23:22:59 <andrewsw> ummm.. I think so. What's IOC?
23:23:09 <jsled> "Inversion of Control"
23:23:15 <andrewsw> okay, sure.
23:23:24 <jsled> Heh. The idea that a component has it'
23:23:56 <jsled> it's collaborators given to it, rather than knowing what they are explicitly.
23:24:03 <andrewsw> yes
23:24:39 <andrewsw> our "server" used to know about and depend on a whole slew of stuff (filereaders, request parsers etc), but now it just has two interfaces that are implemented by another package that contains all that stuff.
23:24:50 <jsled> So, your web server would be configured with some implementation of PersistentPageResolver … right.
23:25:02 <andrewsw> Sure
23:25:25 <jsled> (where PersistentPageResolve might have an impl. that went to the filesystem … or another that layered that with a cache … or a completely fake one for doing reasonable unit testing.)
23:26:09 <andrewsw> the server only handles the network portions, all the rest is handled externally, and that external system returns a "Response" opbject that contains the http protocol stuff and the text of the result.
23:26:16 <andrewsw> and yes, what you said exactly.
23:26:44 <andrewsw> we were supposed to implement a Factory, and I think we did, sort of.
23:27:13 <andrewsw> it's a Factory that builds up the PageResolver object.
23:27:25 <andrewsw> regardless, all very fun stuff, and team programming to boot!
23:27:42 <jsled> What're you using for revision control?
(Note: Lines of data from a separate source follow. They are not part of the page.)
TCA cycle II (plants and fungi)

Organism: Zea mays NC358
Source: MaizeGDB_E2P2_NC358 E2P2 pathway table (computationally predicted pathway/genome database)

Identifier: PWY-5690
Synonyms: TCA cycle -- aerobic respiration; tricarboxylic acid cycle; citric acid cycle; Szent-Gyorgyi-Krebs cycle; Krebs cycle
Pathway class: TCA cycle
Evidence in the reference record: computational

Summary (from the reference record of this pathway):
One of the main differences between the eukaryotic TCA cycle (described in this pathway) and the prokaryotic TCA cycle I (prokaryotic) is that the later contains an alternative route between (S)-malate and oxaloacetate, catalyzed by the enzyme malate:quinone oxidoreductase (EC 1.1.99.16). That enzyme is found in some bacteria, but is absence from most eukaryotes, in which the reaction is catalyzed only by the mitochondrial malate dehydrogenase (EC 1.1.1.37). Another difference concerns the enzyme isocitrate dehydrogenase. Prokaryotes possess only an isocitrate dehydrogenase (NADP-dependent) form, which supports both respiration via the TCA cycle and glutamate biosynthesis for anabolic reactions. Eukaryotes, on the other hand, have two types of the enzyme - NADP-dependent forms (EC 1.1.1.42) and NAD-dependent forms (EC 1.1.1.41). It has been shown that the NADP-dependent enzymes are involved primarily in glutamate biosynthesis, while the NAD-dependent enzymes are involved in respiration [PMID 2198251].

Steps:
1. fumarate + H2O <=> (S)-malate (EC 4.2.1.2; FUMHYDR-RXN)
   enzyme: fumarate hydratase, encoded by Zm00037ab016600, Zm00037ab166750, Zm00037ab253530, Zm00037ab285070, Zm00037ab285080, Zm00037ab293310, Zm00037ab313070, Zm00037ab313410
   follows step 9
2. (S)-malate + NAD+ <=> oxaloacetate + NADH + H+ (EC 1.1.1.37; MALATE-DEH-RXN)
   enzyme: (S)-malate dehydrogenase (NAD(+), oxaloacetate-forming), encoded by Zm00037ab041410, Zm00037ab045990, Zm00037ab059250, Zm00037ab074740, Zm00037ab134790, Zm00037ab155830, Zm00037ab159220, Zm00037ab180710, Zm00037ab223940, Zm00037ab295650, Zm00037ab300870, Zm00037ab308810, Zm00037ab332490, Zm00037ab348140, Zm00037ab426130
3. acetyl-CoA + H2O + oxaloacetate => citrate + coenzyme A + H+ (EC 2.3.3.3, 2.3.3.16, 2.3.3.1; CITSYN-RXN)
   enzyme: citrate (Re)-synthase, encoded by Zm00037ab208360, Zm00037ab208370, Zm00037ab239250, Zm00037ab242220
4. citrate <=> cis-aconitate + H2O (EC 4.2.1.3; ACONITATEDEHYDR-RXN)
   no enzyme is linked to this step in the database
5. cis-aconitate + H2O <=> D-threo-isocitrate (EC 4.2.1.3; ACONITATEHYDR-RXN)
   no enzyme is linked to this step in the database
6. NAD+ + D-threo-isocitrate => 2-oxoglutarate + NADH + CO2 (EC 1.1.1.286, 1.1.1.41; ISOCITRATE-DEHYDROGENASE-NAD+-RXN)
   enzyme: isocitrate--homoisocitrate dehydrogenase, encoded by Zm00037ab129270, Zm00037ab185110, Zm00037ab224890, Zm00037ab248880, Zm00037ab336910, Zm00037ab361200, Zm00037ab429810
7. 2-oxoglutarate + coenzyme A + NAD+ => succinyl-CoA + CO2 + NADH (EC 1.2.1.105; 2OXOGLUTARATEDEH-RXN)
   no enzyme is linked to this step in the database
8. succinyl-CoA + ADP + phosphate <=> succinate + coenzyme A + ATP (EC 6.2.1.5; SUCCCOASYN-RXN)
   enzyme: succinate--CoA ligase (ADP-forming), encoded by Zm00037ab107590, Zm00037ab174820, Zm00037ab186360, Zm00037ab250310, Zm00037ab281840, Zm00037ab329680
9. an electron-transfer quinone + succinate [in] <=> an electron-transfer quinol + fumarate [in] (EC 1.3.5.1; RXN-14971; location: inner membrane (sensu Gram-negative Bacteria))
   enzyme: succinate dehydrogenase, encoded by Zm00037ab044980, Zm00037ab097190, Zm00037ab098610, Zm00037ab117980, Zm00037ab174470, Zm00037ab223340, Zm00037ab231750, Zm00037ab264690, Zm00037ab295310, Zm00037ab297990, Zm00037ab303920, Zm00037ab379200

Genes (52): Zm00037ab016600, Zm00037ab166750, Zm00037ab253530, Zm00037ab285070, Zm00037ab285080, Zm00037ab293310, Zm00037ab313070, Zm00037ab313410, Zm00037ab041410, Zm00037ab045990, Zm00037ab059250, Zm00037ab074740, Zm00037ab134790, Zm00037ab155830, Zm00037ab159220, Zm00037ab180710, Zm00037ab223940, Zm00037ab295650, Zm00037ab300870, Zm00037ab308810, Zm00037ab332490, Zm00037ab348140, Zm00037ab426130, Zm00037ab208360, Zm00037ab208370, Zm00037ab239250, Zm00037ab242220, Zm00037ab129270, Zm00037ab185110, Zm00037ab224890, Zm00037ab248880, Zm00037ab336910, Zm00037ab361200, Zm00037ab429810, Zm00037ab107590, Zm00037ab174820, Zm00037ab186360, Zm00037ab250310, Zm00037ab281840, Zm00037ab329680, Zm00037ab044980, Zm00037ab097190, Zm00037ab098610, Zm00037ab117980, Zm00037ab174470, Zm00037ab223340, Zm00037ab231750, Zm00037ab264690, Zm00037ab295310, Zm00037ab297990, Zm00037ab303920, Zm00037ab379200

SVN, I think you said before?
23:28:07 <andrewsw> We had three teams and when everyone passed a certain point in the test suite, we all passed around the server portion of the system and had to plug in our PageResovler stuff.
23:28:11 <andrewsw> yes SVN
23:28:25 <andrewsw> though we could have used whatever
23:29:06 <jsled> Hmm. So everyone did both halves, then you handed one half off "to the left"?
23:29:13 <andrewsw> yup.
23:29:25 <andrewsw> very interesting to see the assumptions we made versus those of others.
23:29:38 <jsled> I bet! Yeah, that's a good way to do it.
23:29:42 <andrewsw> oh, and you had to make your test suite run on their server...
23:30:08 <andrewsw> so our tests were based on the assumption that we could run arbitrary numbers of servers on any ports we wanted...
23:30:14 <andrewsw> the server we got was a singleton.
23:30:18 <jsled> heh.
23:31:10 <andrewsw> I tried to file a bug report with the other team. They were not amused.
23:31:17 <jsled> hee hee.
23:31:52 <jsled> Alright. I'm afk for real this time.
23:31:53 <jsled> ttyl.
23:32:02 <andrewsw> ciao, thanks for chatting.